CGADB: O que é o ELAD, evento que é alvo de debate e ganhou novo fôlego em 2026
O ELAD – Encontro de Líderes das Assembleias de Deus é um dos eventos mais importantes do calendário da Convenção Geral dos Ministros das Igrejas Evangélicas Assembleias de Deus no Brasil (CGADB) . Criado em 1979 pela CGADB, o ELAD surgiu como um fórum de estudos sobre temas de alta relevância que envolviam a igreja em seu contexto social, político e teológico.
Realizado anualmente, o evento reúne centenas de pastores, líderes, obreiros e esposas de ministros de todo o país para debater questões atuais e de grande relevância para a denominação. Diferentemente das Assembleias Gerais Ordinárias (AGOs), que têm caráter deliberativo e administrativo, o ELAD tem um perfil mais formativo e reflexivo, voltado à capacitação e ao alinhamento doutrinário dos líderes assembleianos.
O marco de 1999: o 5º ELAD e o memorando contra modismos
O 5º ELAD, realizado em 1999 na sede da CGADB no Rio de Janeiro, tornou-se um marco na história das Assembleias de Deus no Brasil. Na ocasião, o Conselho de Doutrina da CGADB apresentou uma atualização da Resolução Oficial de Santo André, estabelecendo normas sobre usos e costumes que norteiam a denominação até hoje.
O encontro produziu um memorando que orientava as igrejas a se absterem de práticas consideradas desviantes da doutrina pentecostal clássica.
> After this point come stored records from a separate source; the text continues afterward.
DGIdb Drug Targets 2026
Organism: Homo sapiens
Source: Harmonizome
Sets of proteins targeted by drugs by data aggregation

## BRL 37344
Genes: ADRB3, ADRB1, ADRB2

## DISULFOTON
An organic thiophosphate that is the diethyl ester of S-[2-(ethylsulfanyl)ethyl] dihydrogen phosphorodithioate. (Chemical Entities of Biological Interest Ontology, CHEBI_38661)
Genes: ALDH1A1

## AZ628
Genes: BRAF, NRAS, YES1

## RUSERONTINIB
Genes: ABL1, FLT3, EGFR

## CGP12177
Genes: ADRB3, ADRB1, ADRB2, EHMT2

## GADOFOSVESET TRISODIUM
Genes: ALB

## APG-2449
Genes: EML4, ALK

## PSALMOTOXIN 1
Genes: ASIC1

## ML233
Genes: APLNR

## HALOBETASOL PROPIONATE
Genes: NR3C1, AR

## SPARFLOXACIN
Genes: CCL18, AR

## BETA-CARBOLINE
Genes: IDO1, IKBKB, PIM1, AURKA

## PRE-084
Genes: SIGMAR1, CYP3A4

## GR79236
Genes: ADORA2A

## TOFA
Genes: ACACA, ACACB

## TAK-733
Genes: MAP2K1, MAP2K2, BRAF, NRAS, PIK3CA

## RILOPIROX
Genes: ALOX5

## LIXIVAPTAN
Genes: HDC, AVPR2

## JR14A
Genes: C3AR1

## BENOXAPROFEN
A monocarboxylic acid that is propionic acid substituted at position 2 by a 2-(4-chlorophenyl)-1,3-benzoxazol-5-yl group. It was used as a non-steroidal anti-inflammatory drug until 1982 when it was withdrawn from the market due to adverse side-effects including liver necrosis, photosensitivity, and carcinogenicity in animals. (Chemical Entities of Biological Interest Ontology, CHEBI_76114)
Genes: ALOX12

## OSU-03012
Genes: PDK1, PDPK1

## PACAP-27
Genes: ADCYAP1R1, VIPR2, VIPR1

## OXYPHENISATIN
Genes: AR

## VEPALIMOMAB
Genes: AOC3

## FLUSILAZOLE
A organosilicon compound that is dimethylsilane in which the hydrogens attached to the silicon are replaced by p-fluorophenyl groups and a hydrogen attached to one of the methyl groups is replaced by a 1H-1,2,4-triazol-1-yl group. It is a broad-sepctrum fungicide used to protect a variety of crops. (Chemical Entities of Biological Interest Ontology, CHEBI_81922)
Genes: NR1H4, AR

## MK-0773
Genes: AR

## DYDROGESTERONE
Genes: PGR, NFE2L2, AR

## DICHLORPHENAMIDE
Genes: CA4, CA1, CA12, CA2

## MIBOLERONE
An androgen that is nalandrone carrying two methyl substituents at positions 7alpha and 17. (Chemical Entities of Biological Interest Ontology, CHEBI_34849)
Genes: AR

## PHENYLPROPANOLAMINE POLISTIREX
Genes: ADRA1A, SLC6A2
High expression, continued:
OR51M1, CAPN3, AVPR2, COQ4, SBSN, ZDHHC8, SOX17, ABCC13, CD248, SLC22A3, TEAD3, MSR1, BFSP2, HOXD9, STK32B, DOHH, HSD11B1, TFAP2B, NDP, MARCHF9, ZNF335, LYSMD2, TMEM158, GABRA2, GPR50,
MAGEA11, NHLH1, TBX5, TSC22D1, CBLN2, KCNJ8, ZNF503, KRT79, HCN1, ABCA2, DTX1, HIP1R, MPP4, MUSTN1, CORO7, LOXL4, USP29, EPHA4, LIMS2, TUBA8, AIPL1, SMCR8, ZBTB7A, TRPC7, BFSP1,
HAPLN1, BTG4, LONP2, TNP2, OR51G2, OR52B6, SH3BP5L, CLEC2A, SH3GL2, TSHZ1, NRSN1, SLC26A4, TUBB1, PAOX, LRRC4C, SPATA8, NPPA, CCR3, XKR5, RALYL, APOA4, ITPRID1, ADGRG7, CD320, HTR1B,
GPRIN1, SLFNL1, ME3, SLC12A1, CUBN, OR9A2, PDGFRB, SLC33A2, MSH4, SLC67A1, OR4C6, ALOX15, SAA3P, LBX1, CHRD, SLC41A1, NPPB, ELMO3, SLC7A7, EMCN, GPR83, DCHS2, ADAMTS10, EPM2AIP1, SLC1A6,
RASL11A, SYNGR4, MAN1B1, SPACA1, PLCD4, SULT1C2, KIFC2, PRELP, GNA11, CFHR2, AFF2, MFNG, NTF3, VEGFD, TMEM270, DHX30, CABP2, RS1, GJC1, CCDC89, BCL2L14, MASP2, RPS6KL1, TAL2, DEFB125,
PIK3CG, TMPRSS11A, KCNMA1, ZNF513, CNFN, MAGEB2, SLC47A2, GJB1, PCDH17, SLC6A12, ARMCX2, STX1A, IFNA4, DUT, NBL1, COL21A1, PDE6A, DUOXA1, TMEM176B, FTSJ3, TRAPPC5, OR6K2, SIX5, MESP1, FEM1C,
ZNF479, AMBP, ADAM8, HTR1F, INSM1, SLC26A7, OTOS, TCF3, BARX1, CXCL5, DNAJC4, INTS11, KLHL10, B3GNT4, SEC31B, CD48, PER3, CNTN5, SULT1B1, RBP4, LDLRAD3, NTSR1, GPR45, BEST1, KIF7,
LRP2BP, DERL3, RNASE1, IDH3G, TNFSF13B, PAH, PFKFB1, OR4F6, GPR6, SCO2, RHOXF1, EGR2, CSTL1, CRYGB, SLC27A4, GTSE1, RIMBP2, SAMD10, TAS2R10, HAAO, FRZB, SLC30A8, SLC38A4, ARID5A, MED19,
RHCG, INSL5, LRSAM1, RTN4RL1, PPM1F, RFXANK, IL11RA, SLC26A1, SPN, CCL8, CLEC4A, PARP16, SCGB3A2, TIAM1, SEC16B, RRH, ZBTB48, PYHIN1, TGM5, RSPH14, NINJ2, SLC16A12, UBE2O, GJB6, ADGRD1,
LILRB1, FGF1, HKDC1, SF3A2, ZPBP, OR52D1, GSTT1, EP300, NT5C1B, ARHGAP20, IL13, CFAP92, RELN, GPR171, OR51E1, LRCH2, LRRC34, IRX5, TUBGCP2, ARID1A, SAGE1, IQCN, FN3K, PKHD1L1, KLK12,
RIMS4, SOX5, CLIP3, EN2, TESC, LILRB4, OTUD6A, SLC18A3, RPUSD2, OVOL2, HES6, GPR37L1, INPPL1, PARD3B, USP51, DDX51, STARD6, SLC24A1, FHL5, OR5AK2, DSCAM, KLHL32, PPP1R9B, SRD5A2, MAML3,
NOC4L, LRRC7, ZNF414, MAL, NOL12, RIC3, HEXIM1, DSCR10, NPY5R, FXYD2, SDS, SPAG11B, ZNF541, SLCO5A1, KCNC1, CC2D1A, RNH1, GLP2R, AVIL, SLC49A3, FBXL21P, RELL2, TTYH1, WNT10A, BET1L,
SCN9A, SLC6A9, SSX6P, SHOC2, CCDC107, DTL, XKRX, PGPEP1, RHBDL3, RASL11B, TMLHE, ATP13A1, OR5M9, EGFLAM, SOX7, RTN1, PRM2, BIN2, KCTD17, MAGEA10, CHMP7, CD151, TAS2R8, DSPP, ANKS1B,
USP26, POLE, LAMA1, SELE, GRK7, PLA2G4C, LMOD1, CARD9, RORB, TOB2, PHYHD1, SNAPC2, ECEL1, OR52K1, OR2C1, RNF133, RPRM, QRICH2, CCL7, GPRIN3, SLC25A42, MAGEB10, PYCR2, NXF5, PISD,
NEURL2, FBXW4, LINGO4, FAM50A, LGR5, ALDH6A1, NMRAL1, ADAMTS1, RANBP10, TMEM79, SLAMF9, EPN2, LAIR1, INTS6L, SOCS1, TNNI2, KLRG2, STK33, NPTX2, EIF1AY, OTX1, OR1A1, GP2, GNA13, OR6N1,
TAFA3, GRHL3, PSTK, C4BPB, ADGRB2, ZNF660, HELZ, CD33, WFDC5, TTLL1, ERC2, PGC, VAX1, ADRA2A, PHACTR3, FCRLA, IKZF1, PPP1R14A, RGS7, ZP1, EBF2, PLEKHA6, EXTL1, SMARCB1, TIMM13,
TMEM45B, ZNF214, GCG, WNT11, OR10H4, CASD1, KCNK17, CHST6, OR4A16, OLIG2, SLC40A1, RAP1GAP, MARCO, COL1A2, SS18L2, VSIG2, TMEM134, PTGDS, KMO, KLHL22, INHBC, TNNT2, GPATCH3, MEF2B, STOM,
OR51B2, PPP1R15B, STMN2, KCNMB2, IL2RG, OR9Q2, CCDC22, VBP1, TUBAL3, MAB21L1, FSIP1, TGFB3, LILRA3, TMEM94, PLG, CITED1, CAMKV, ASCC2, KRTAP1-5, SLC4A3, CAMK2A, ORAI3, FABP3, KCNK9, SCG5,
CCL27, MXD4, BIK, AFM, NLRP7, NFKBIE, RPE65, LZTR1, GUK1, GNGT1, SPRED1, CLIC3, KCNF1, SPATA19, SNU13, LMO1, FNDC7, ZNF620, VRK3, FOXA3, TBXA2R, NDUFB10, AGT, STS, MUTYH,
GNRHR2, LRATD2, FAM3D, NDUFS7, NOX5, NR0B1, TRIB3, ATP1A4, ESRRG, FKRP, TRPM8, ACTA1, BMPER, RNF40, OR11H4, HS6ST3, COLEC10, SST, HYI, HAMP, HLA-DPB1, FBRS, MC3R, NHERF1, OR11L1,
OR4C3, PPP1R1A, CXCL6, RIC8A, FGF13, NPBWR1, MRGPRF, ATP23, NUMA1, ALKBH1, TYK2, TMEM187, C8A, GATAD2B, CD69, DMAP1, MYL4, WDR6, ARFRP1, FOXC2, SNX11, TM7SF2, B4GALT3, TNC, PDC,
RGS8, TAFA1, PGK2, ENO2, UROC1, DSC1, SYN2, NUDT8, QRFP, OR5D13, SP8, HPS4, NKX6-2, KCNC3, TMEM9, PTPRO, TENT5B, SPANXD, CER1, CNBD1, BAD, GRINA, EPB41L4A, OSR1, RHEBL1,
GALNT10, RPUSD1, CHST7, REG1A, GJB7, OR51T1, ZDHHC1, TIRAP, ELL, HSD3B7, MRPL40, CALHM5, DLL3, NDUFS8, BAIAP2L2, VHLL, FBXO40, DTX3, ANKZF1, AQP11, KCTD4, CRELD2, OR9I1, DDO, CCDC26,
TRAF7, MZF1, KRTAP12-4, LENEP, DPM3, TIGD3, FSHB, RAB33A, ADGRL1, PLA2G4E, MAP3K6, ARFGEF3, TAFA5, LY6G6D, KLC2, KAZALD1, APOBEC4, WDR76, BAALC, HAVCR1, CD209, SLC2A4, PDHA2, SLC6A16, CCDC71,
CDC20B, FEM1B, TMEFF2, SLC24A2, COL25A1, KRTAP17-1, TMEM140, MAGEA4, CPLX4, DDX3Y, PHLDB1, CPZ, HOXC10, TRIM31, OR4S1, TOP3B, DCXR, FAM74A4, GJA9, ASF1B, NUDT16, DENND4B, DUSP23, SLC43A3, EIF4A3,
CCR9, XIRP2, ENDOG, TSGA10, KPTN, CSRP1, DLEU2L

Entre os temas abordados estavam:
- O “cair para trás” em cultos
- Adoração a anjos
- Idolatria a líderes e títulos apostólicos
- Sessões de quebra de maldição
- Falsos arrebatamentos com viés de necromancia
- Mudanças litúrgicas com viés de entretenimento
- Teologia da prosperidade
O consenso, segundo registros históricos, foi que todas essas distorções deveriam ser rechaçadas. A resolução do ELAD de 1999 foi ratificada na 40ª Assembleia Geral Ordinária da CGADB, em Cuiabá, em 2011, e até hoje orienta as igrejas sobre padrões doutrinários e de conduta.
ELAD 2024: política, legislação eleitoral e discurso de ódio
Em junho de 2024, a CGADB realizou mais uma edição do ELAD no templo-sede da Assembleia de Deus – Ministério do Belém, em São Paulo. O evento contou com a participação de centenas de líderes e esposas de todo o país e abordou temas como:
- Religião e Política no Brasil
- A Igreja e a Legislação Eleitoral
- Aspectos Jurídicos da Liberdade de Culto
- O Discurso de Ódio
Um diferencial da edição foi a participação das mulheres no mesmo auditório, sob a liderança da irmã Lídia Dantas Costa, presidente da UNEMAD. O pastor José Wellington Costa Junior, presidente da CGADB, comemorou o resultado: “a grande aceitação dos Pastores de todo o Brasil ao nosso convite para este ELAD alegra o nosso coração” .
O debate de 2026: “Está na hora de um novo ELAD”
Em julho de 2026, o pastor Jesiel Padilha, presidente da Assembleia de Deus — Ministério do Belém em Santos (SP), reacendeu o debate ao publicar um post sugerindo que “está na hora de um novo ELAD” para discutir os desafios atuais da igreja.
Questionado pelo JM Notícia sobre quais pautas considerava importantes, Padilha foi direto:
“Mudança de liturgia, engajamento político em púlpitos tem espantado muita gente. Enriquecimento de líderes. Por qual motivo o número de desigrejados tem crescido tanto? As sedes têm se distanciado muito da simplicidade das congregações e o endeusamento de líderes tem aumentado.”
A fala do pastor Padilha não é um movimento isolado. Ela se soma a outras vozes que, dentro e fora das Assembleias de Deus, têm pedido uma revisão dos rumos da denominação. O ELAD, que já foi o fórum onde a igreja se posicionou contra modismos nos anos 1990, pode voltar a ser o espaço para enfrentar os desafios do presente.
O ELAD como termômetro da assembleianidade
A história do ELAD reflete as tensões e transformações pelas quais as Assembleias de Deus passaram ao longo das últimas décadas. De fórum de orientação doutrinária nos anos 1970 e 1990 a espaço de debate sobre política e discurso de ódio nos anos 2020, o evento continua sendo um termômetro das preocupações da liderança assembleiana.
Resta saber se a CGADB e as demais convenções ouvirão o chamado por um novo ELAD — ou se o debate, mais uma vez, ficará restrito às redes sociais.